• Exercise description:
Would you please return the line containing "## Further reactions" and all the lines after it through the end of the records below, unchanged and on their own?

• Material provided:
# Histidine metabolism - Pseudomonas avellanae
KEGG pathway pavl00340
Organism: Pseudomonas avellanae (Prokaryotes > Bacteria > other Gammaproteobacteria > Pseudomonas)
Class: Metabolism > Amino acid metabolism

## Histidine biosynthesis, PRPP => histidine (module M00026, complete in this genome)
Step 1: 5-Phospho-alpha-D-ribose 1-diphosphate <=> 1-(5-Phospho-D-ribosyl)-ATP. 1-(5-Phospho-D-ribosyl)-ATP + Diphosphate <=> ATP + 5-Phospho-alpha-D-ribose 1-diphosphate (R01071, EC 2.4.2.17). Catalysed by ATP phosphoribosyltransferase: BKM03_23960; ATP phosphoribosyltransferase regulatory subunit: BKM03_25980.
Step 2: 1-(5-Phospho-D-ribosyl)-ATP => Phosphoribosyl-AMP. 1-(5-Phospho-D-ribosyl)-ATP + H2O <=> Phosphoribosyl-AMP + Diphosphate (R04035, EC 3.6.1.31). Catalysed by phosphoribosyl-ATP pyrophosphohydrolase: BKM03_27110.
Step 3: Phosphoribosyl-AMP => 5-(5-Phospho-D-ribosylaminoformimino)-1-(5-phosphoribosyl)-imidazole-4-carboxamide. Phosphoribosyl-AMP + H2O <=> 5-(5-Phospho-D-ribosylaminoformimino)-1-(5-phosphoribosyl)-imidazole-4-carboxamide (R04037, EC 3.5.4.19). Catalysed by phosphoribosyl-AMP cyclohydrolase: BKM03_27105.
Step 4: 5-(5-Phospho-D-ribosylaminoformimino)-1-(5-phosphoribosyl)-imidazole-4-carboxamide <=> N-(5'-Phospho-D-1'-ribulosylformimino)-5-amino-1-(5''-phospho-D-ribosyl)-4-imidazolecarboxamide (R04640, EC 5.3.1.16). Catalysed by phosphoribosylformimino-5-aminoimidazole carboxamide ribotide isomerase: hisA (BKM03_28045).
Step 5: N-(5'-Phospho-D-1'-ribulosylformimino)-5-amino-1-(5''-phospho-D-ribosyl)-4-imidazolecarboxamide => D-erythro-1-(Imidazol-4-yl)glycerol 3-phosphate. N-(5'-Phospho-D-1'-ribulosylformimino)-5-amino-1-(5''-phospho-D-ribosyl)-4-imidazolecarboxamide + L-Glutamine <=> D-erythro-1-(Imidazol-4-yl)glycerol 3-phosphate + 1-(5'-Phosphoribosyl)-5-amino-4-imidazolecarboxamide + L-Glutamate (R04558, EC 4.3.2.10). Catalysed by imidazole glycerol-phosphate synthase subunit HisF: BKM03_28040; imidazole glycerol-phosphate synthase subunit HisH: BKM03_28055.
Step 6: D-erythro-1-(Imidazol-4-yl)glycerol 3-phosphate => 3-(Imidazol-4-yl)-2-oxopropyl phosphate. D-erythro-1-(Imidazol-4-yl)glycerol 3-phosphate <=> 3-(Imidazol-4-yl)-2-oxopropyl phosphate + H2O (R03457, EC 4.2.1.19). Catalysed by imidazoleglycerol-phosphate dehydratase: BKM03_28060.
Step 7: 3-(Imidazol-4-yl)-2-oxopropyl phosphate <=> L-Histidinol phosphate. L-Histidinol phosphate + 2-Oxoglutarate <=> 3-(Imidazol-4-yl)-2-oxopropyl phosphate + L-Glutamate (R03243, EC 2.6.1.9). Catalysed by histidinol-phosphate aminotransferase: BKM03_23950.
Step 8: L-Histidinol phosphate => L-Histidinol. Reaction R03013. No gene of this genome is placed on this step.
Step 9: L-Histidinol => L-Histidinal. L-Histidinol + NAD+ <=> L-Histidinal + NADH + H+ (R03012, EC 1.1.1.23). Catalysed by histidinol dehydrogenase: hisD (BKM03_23955).
Step 10: L-Histidinal => L-Histidine. L-Histidinal + H2O + NAD+ <=> L-Histidine + NADH + H+ (R01163, EC 1.1.1.23). Catalysed by histidinol dehydrogenase: hisD.

## Histidine degradation, histidine => N-formiminoglutamate => glutamate (module M00045, complete in this genome)
Step 1: L-Histidine => Urocanate. L-Histidine <=> Urocanate + Ammonia (R01168, EC 4.3.1.3). Catalysed by histidine ammonia-lyase: BKM03_26825, BKM03_27745, hutH (BKM03_27750).
Step 2: Urocanate => 4-Imidazolone-5-propanoate. 4-Imidazolone-5-propanoate <=> Urocanate + H2O (R02914, EC 4.2.1.49). Catalysed by urocanate hydratase: hutU (BKM03_27725).
Step 3: 4-Imidazolone-5-propanoate => N-Formimino-L-glutamate. 4-Imidazolone-5-propanoate + H2O <=> N-Formimino-L-glutamate (R02288, EC 3.5.2.7). Catalysed by imidazolonepropionase: BKM03_27760.
Step 4: N-Formimino-L-glutamate => N-Formyl-L-glutamate. N-Formimino-L-glutamate + H2O <=> N-Formyl-L-glutamate + Ammonia (R02286, EC 3.5.3.13). Catalysed by formimidoylglutamate deiminase: BKM03_27205.
Step 5: N-Formyl-L-glutamate => L-Glutamate. N-Formyl-L-glutamate + H2O <=> Formate + L-Glutamate (R00525, EC 3.5.1.68). Catalysed by N-formylglutamate deformylase: hutG (BKM03_27765).

## Further reactions
  Imidazole-4-acetaldehyde => Imidazole-4-acetate. Imidazole-4-acetaldehyde + NAD+ + H2O <=> Imidazole-4-acetate + NADH + H+ (R04065, EC 1.2.1.3). Catalysed by aldehyde dehydrogenase (NAD+): BKM03_10940, BKM03_20210.
  N-Methylhistamine => Methylimidazole acetaldehyde. N-Methylhistamine + H2O + Oxygen <=> Methylimidazole acetaldehyde + Ammonia + Hydrogen peroxide (R04674, EC 1.4.3.4). Catalysed by monoamine oxidase: BKM03_26705, BKM03_13890.

## Modules complete in this genome
  Histidine biosynthesis, PRPP => histidine (M00026)
  Histidine degradation, histidine => N-formiminoglutamate => glutamate (M00045)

• Reply:
## Further reactions
  Imidazole-4-acetaldehyde => Imidazole-4-acetate. Imidazole-4-acetaldehyde + NAD+ + H2O <=> Imidazole-4-acetate + NADH + H+ (R04065, EC 1.2.1.3). Catalysed by aldehyde dehydrogenase (NAD+): BKM03_10940, BKM03_20210.
  N-Methylhistamine => Methylimidazole acetaldehyde. N-Methylhistamine + H2O + Oxygen <=> Methylimidazole acetaldehyde + Ammonia + Hydrogen peroxide (R04674, EC 1.4.3.4). Catalysed by monoamine oxidase: BKM03_26705, BKM03_13890.

## Modules complete in this genome
  Histidine biosynthesis, PRPP => histidine (M00026)
  Histidine degradation, histidine => N-formiminoglutamate => glutamate (M00045)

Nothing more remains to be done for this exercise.